*** Exercise materials ***

AGORA2 Klebsiella pneumoniae subsp pneumoniae KPNIH5: Fluorobenzoate degradation
Organism: Klebsiella pneumoniae subsp pneumoniae KPNIH5
10 reactions and 4 genes.
Reactions are grouped by the subsystem they have in other AGORA2 strains.

1. 2-fluorobenzoate,NADH:oxygen oxidoreductase (1,2-hydroxylating) (2FBZOR)
   2-Fluorobenzoate + proton + Nicotinamide adenine dinucleotide - reduced + O2 -> 2-Fluorocyclohexadiene-cis,cis-1,2-diol-1-carboxylate + Nicotinamide adenine dinucleotide  (cytoplasm)
   Genes: WP_004151769.1

2. 2-fluorobenzoate,NADH:oxygen oxidoreductase (1,2-hydroxylating) (2FBZTOR)
   2-Fluorobenzoate + proton + Nicotinamide adenine dinucleotide - reduced + O2 -> 6-Fluorocyclohexadiene-cis,cis-1,2-diol-1-carboxylate + Nicotinamide adenine dinucleotide  (cytoplasm)
   Genes: WP_004151769.1

3. 3-fluorobenzoate,NADH:oxygen oxidoreductase (1,2-hydroxylating) (3FBZOR)
   3-Fluorobenzoate + proton + Nicotinamide adenine dinucleotide - reduced + O2 -> 3-Fluorocyclohexadiene-cis,cis-1,2-diol-1-carboxylate + Nicotinamide adenine dinucleotide  (cytoplasm)
   Genes: WP_004151769.1

4. 3-fluorocyclohexadiene-cis,cis-1,2-diol-1-carboxylate:NAD+oxidoreductase (decarboxylating) (3FCHDCOR)
   3-Fluorocyclohexadiene-cis,cis-1,2-diol-1-carboxylate + Nicotinamide adenine dinucleotide -> 3-Fluorocatechol + Carbon dioxide + Nicotinamide adenine dinucleotide - reduced  (cytoplasm)
   Genes: WP_002893888.1

5. 3-fluorocatechol:oxygen 1,2-oxidoreductase (3FCHLOR)
   3-Fluorocatechol + O2 <-> 2-Fluoro-cis,cis-muconate + 2 proton  (cytoplasm)
   Genes: KPNIH5_RS16290 or WP_002906469.1

6. 3-fluorobenzoate,NADH:oxygen oxidoreductase (1,2-hydroxylating) (3FBZTOR)
   3-Fluorobenzoate + proton + Nicotinamide adenine dinucleotide - reduced + O2 -> 5-Fluorocyclohexadiene-cis,cis-1,2-diol-1-carboxylate + Nicotinamide adenine dinucleotide  (cytoplasm)
   Genes: WP_004151769.1

7. 5-Fluorocyclohexadiene-cis,cis-1,2-diol-1-carboxylate:NAD+oxidoreductase (decarboxylating) (5FCHDCOR)
   5-Fluorocyclohexadiene-cis,cis-1,2-diol-1-carboxylate + Nicotinamide adenine dinucleotide <-> 4-Fluorocatechol + Carbon dioxide + Nicotinamide adenine dinucleotide - reduced  (cytoplasm)
   Genes: WP_002893888.1

8. 4-fluorocyclohexadiene-cis,cis-1,2-diol-1-carboxylate:NAD+oxidoreductase (decarboxylating) (4FCHDCOR)
   4-Fluorocyclohexadiene-cis,cis-1,2-diol-1-carboxylate + Nicotinamide adenine dinucleotide <-> 4-Fluorocatechol + Carbon dioxide + Nicotinamide adenine dinucleotide - reduced  (cytoplasm)
   Genes: WP_002893888.1

9. 4-fluorocatechol:oxygen 1,2-oxidoreductase (4FCHLOR)
   4-Fluorocatechol + O2 <-> 3-Fluoro-cis,cis-muconate + 2 proton  (cytoplasm)
   Genes: WP_002906469.1 or KPNIH5_RS16290

10. 4-fluorobenzoate,NADH:oxygen oxidoreductase (1,2-hydroxylating) (4FBZOR)
   4-Fluorobenzoate + proton + Nicotinamide adenine dinucleotide - reduced + O2 -> 4-Fluorocyclohexadiene-cis,cis-1,2-diol-1-carboxylate + Nicotinamide adenine dinucleotide  (cytoplasm)
   Genes: WP_004151769.1
* D-Glyceraldehyde 3-phosphate + D-Fructose 6-phosphate <=> D-Erythrose 4-phosphate + D-Xylulose 5-phosphate. D-Fructose 6-phosphate + D-Glyceraldehyde 3-phosphate <=> D-Erythrose 4-phosphate + D-Xylulose 5-phosphate (R01067, EC 2.2.1.1). Catalysed by transketolase: tkt (SAI8T7_1009640).
* D-Glyceraldehyde 3-phosphate + Sedoheptulose 7-phosphate <=> D-Xylulose 5-phosphate + D-Ribose 5-phosphate. Sedoheptulose 7-phosphate + D-Glyceraldehyde 3-phosphate <=> D-Ribose 5-phosphate + D-Xylulose 5-phosphate (R01641, EC 2.2.1.1). Catalysed by transketolase: tkt.
* D-Ribose 5-phosphate <=> 5-Phospho-alpha-D-ribose 1-diphosphate. ATP + D-Ribose 5-phosphate <=> AMP + 5-Phospho-alpha-D-ribose 1-diphosphate (R01049, EC 2.7.6.1). Catalysed by ribose-phosphate pyrophosphokinase: prs (SAI8T7_1003700).
* D-Ribose 5-phosphate <=> D-Ribulose 5-phosphate (R01056, EC 5.3.1.6). Catalysed by ribose 5-phosphate isomerase A: rpiA (SAI8T7_1017270).
* D-Glyceraldehyde 3-phosphate + Sedoheptulose 7-phosphate <=> D-Erythrose 4-phosphate + D-Fructose 6-phosphate. Sedoheptulose 7-phosphate + D-Glyceraldehyde 3-phosphate <=> D-Erythrose 4-phosphate + D-Fructose 6-phosphate (R08575, EC 2.2.1.2). Catalysed by transaldolase: SAI8T7_1013080.
* D-Fructose 6-phosphate <=> D-Fructose 1,6-bisphosphate. D-Fructose 1,6-bisphosphate + H2O <=> D-Fructose 6-phosphate + Orthophosphate (R00762, EC 3.1.3.11). Catalysed by fructose-1,6-bisphosphatase III: fbp (SAI8T7_1018710).
* 2-Oxoadipate <=> Glutaryl-CoA. 2-Oxoadipate + CoA + NAD+ <=> Glutaryl-CoA + CO2 + NADH + H+ (R01933, EC 1.2.1.-). Catalysed by dihydrolipoyl dehydrogenase: pdhD, SAI8T7_1011050; 2-oxoglutarate dehydrogenase E2 component (dihydrolipoamide succinyltransferase): odhB.
* Glutaryl-CoA <=> Crotonoyl-CoA. Glutaryl-CoA + Electron-transferring flavoprotein <=> Crotonoyl-CoA + Reduced electron-transferring flavoprotein + CO2 (R02488, EC 1.3.8.6). Catalysed by glutaryl-CoA dehydrogenase: SAI8T7_1001780.
* Indole <=> L-Tryptophan. L-Serine + Indole <=> L-Tryptophan + H2O (R00674, EC 4.2.1.20). Catalysed by tryptophan synthase alpha chain: trpA; tryptophan synthase beta chain: trpB.
* 2,3,4,5-Tetrahydrodipicolinate <=> N-Acetyl-L-2-amino-6-oxopimelate. 2,3,4,5-Tetrahydrodipicolinate + Acetyl-CoA + H2O <=> N-Acetyl-L-2-amino-6-oxopimelate + CoA (R04364, EC 2.3.1.89). Catalysed by tetrahydrodipicolinate N-acetyltransferase: dapH (SAI8T7_1010110).
* L-Arginine <=> Urea + L-Ornithine. L-Arginine + H2O <=> L-Ornithine + Urea (R00551, EC 3.5.3.1). Catalysed by arginase: arg (SAI8T7_1015980).
* L-Arginine <=> L-Citrulline. L-Arginine + H2O <=> L-Citrulline + Ammonia (R00552, EC 3.5.3.6). Catalysed by arginine deiminase: arcA (SAI8T7_1019700).
* Prephenate <=> 3-(4-Hydroxyphenyl)pyruvate. Prephenate + NAD+ <=> 3-(4-Hydroxyphenyl)pyruvate + CO2 + NADH + H+ (R01728, EC 1.3.1.12). Catalysed by prephenate dehydrogenase: tyrA (SAI8T7_1009820).
* Isocitrate <=> Oxalosuccinate. Isocitrate + NADP+ <=> Oxalosuccinate + NADPH + H+ (R01899, EC 1.1.1.42). Catalysed by isocitrate dehydrogenase: icd (SAI8T7_1012350).
* Oxalosuccinate <=> 2-Oxoglutarate. Oxalosuccinate <=> 2-Oxoglutarate + CO2 (R00268, EC 1.1.1.42). Catalysed by isocitrate dehydrogenase: icd.
* (S)-Malate <=> Oxaloacetate. (S)-Malate + Quinone <=> Oxaloacetate + Hydroquinone (R00361, EC 1.1.5.4). Catalysed by malate dehydrogenase (quinone): mqo1 (SAI8T7_1017510), mqo (SAI8T7_1019450).
* (S)-Malate <=> Fumarate. (S)-Malate <=> Fumarate + H2O (R01082, EC 4.2.1.2). Catalysed by fumarate hydratase, class II: fumC (SAI8T7_1013700).
* D-Glucose 1-phosphate <=> alpha-D-Glucose 6-phosphate (R00959, EC 5.4.2.2). Catalysed by phosphoglucomutase: SAI8T7_1018530.
* alpha-D-Glucose 6-phosphate <=> beta-D-Glucose 6-phosphate (R02739, EC 5.3.1.9). Catalysed by glucose-6-phosphate isomerase: pgi (SAI8T7_1006740).
* beta-D-Glucose 6-phosphate <=> D-Glucono-1,5-lactone 6-phosphate. beta-D-Glucose 6-phosphate + NADP+ <=> D-Glucono-1,5-lactone 6-phosphate + NADPH + H+ (R02736, EC 1.1.1.363, 1.1.1.49). Catalysed by glucose-6-phosphate 1-dehydrogenase: SAI8T7_1010940.
* D-Glucono-1,5-lactone 6-phosphate <=> 6-Phospho-D-gluconate. D-Glucono-1,5-lactone 6-phosphate + H2O <=> 6-Phospho-D-gluconate (R02035, EC 3.1.1.31). Catalysed by 6-phosphogluconolactonase: SAI8T7_1014580.
1981510.4 (emmamglass/ProbioticsAndWomensHealth): Pyruvate metabolism
Organism: Monoglobus pectinilyticus
9 reactions and 16 genes.
The model file names no subsystems; reactions are grouped by the subsystem or pathway that their identifiers have in BiGG, VMH, KEGG or MetaCyc.

1. Glyoxalase Ii (rxn33079_c), EC 3.1.2.6
   (R)-S-Lactoylglutathione + H2O ⇌ GSH + D-Lactate + H+  (cytosol)
   Genes: cad:Curi_c17330 or haxi:HAALTHF_35130n or asul:DFR86_10350 or eame:GXP68_16335 or vte:BHY08_03500 or aman:B6F84_12130

2. (R)-S-Lactoylglutathione methylglyoxal-lyase (isomerizing) (rxn38132_c), EC 4.4.1.5
   (R)-S-Lactoylglutathione ⇌ GSH + 2-Oxopropanal  (cytosol)
   Genes: efc:EFAU004_01644 or pbut:DTO10_22580 or amt:Amet_1435 or rch:RUM_06570

3. Oxaloacetate Carboxy-Lyase (Pyruvate-Forming) (rxn00162_c), EC 1.1.1.38, 1.1.1.40, 4.1.1.112
   Oxaloacetate + H+ → CO2 + Pyruvate  (cytosol)
   Genes: css:Cst_c11010

4. Pyruvate Formate Lyase (rxn34258_c), EC 2.3.1.54
   CoA + Pyruvate ⇌ Acetyl-CoA + Formate  (cytosol)
   Genes: clt:CM240_1984

5. Acetyl Adenylate:Coa Acetyltransferase (rxn33484_c), EC 6.2.1.1
   CoA + Acetyl adenylate ⇌ AMP + Acetyl-CoA + H+  (cytosol)
   Genes: rch:RUM_09930

6. Ppdk (rxn20655_c), EC 2.7.9.1
   ATP + Phosphate + Pyruvate → PPi + AMP + Phosphoenolpyruvate + 2 H+  (cytosol)
   Genes: cmiu:B1H56_02845

7. NTP:pyruvate O2-phosphotransferase (rxn01667_c), EC 2.7.1.40
   NTP + Pyruvate ⇌ NDP + Phosphoenolpyruvate + H+  (cytosol)
   Genes: ccel:CCDG5_1883

8. 'malic' enzyme (rxn37872_c), EC 1.1.1.38, 1.1.1.39
   NAD + L-Malate ⇌ NADH + CO2 + Pyruvate  (cytosol)
   Genes: bprl:CL2_23300

9. ATP:acetate adenylyltransferase (rxn32413_c), EC 6.2.1.1
   ATP + Acetate → Acetyl adenylate + PPi  (cytosol)
   Genes: rch:RUM_09930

*** End of Exercise materials ***

_What the task asks:_ Repeat the entries above exactly, from the first line through the line containing "Reactions are grouped by the subsystem they".

_Written response:_
AGORA2 Klebsiella pneumoniae subsp pneumoniae KPNIH5: Fluorobenzoate degradation
Organism: Klebsiella pneumoniae subsp pneumoniae KPNIH5
10 reactions and 4 genes.
Reactions are grouped by the subsystem they have in other AGORA2 strains.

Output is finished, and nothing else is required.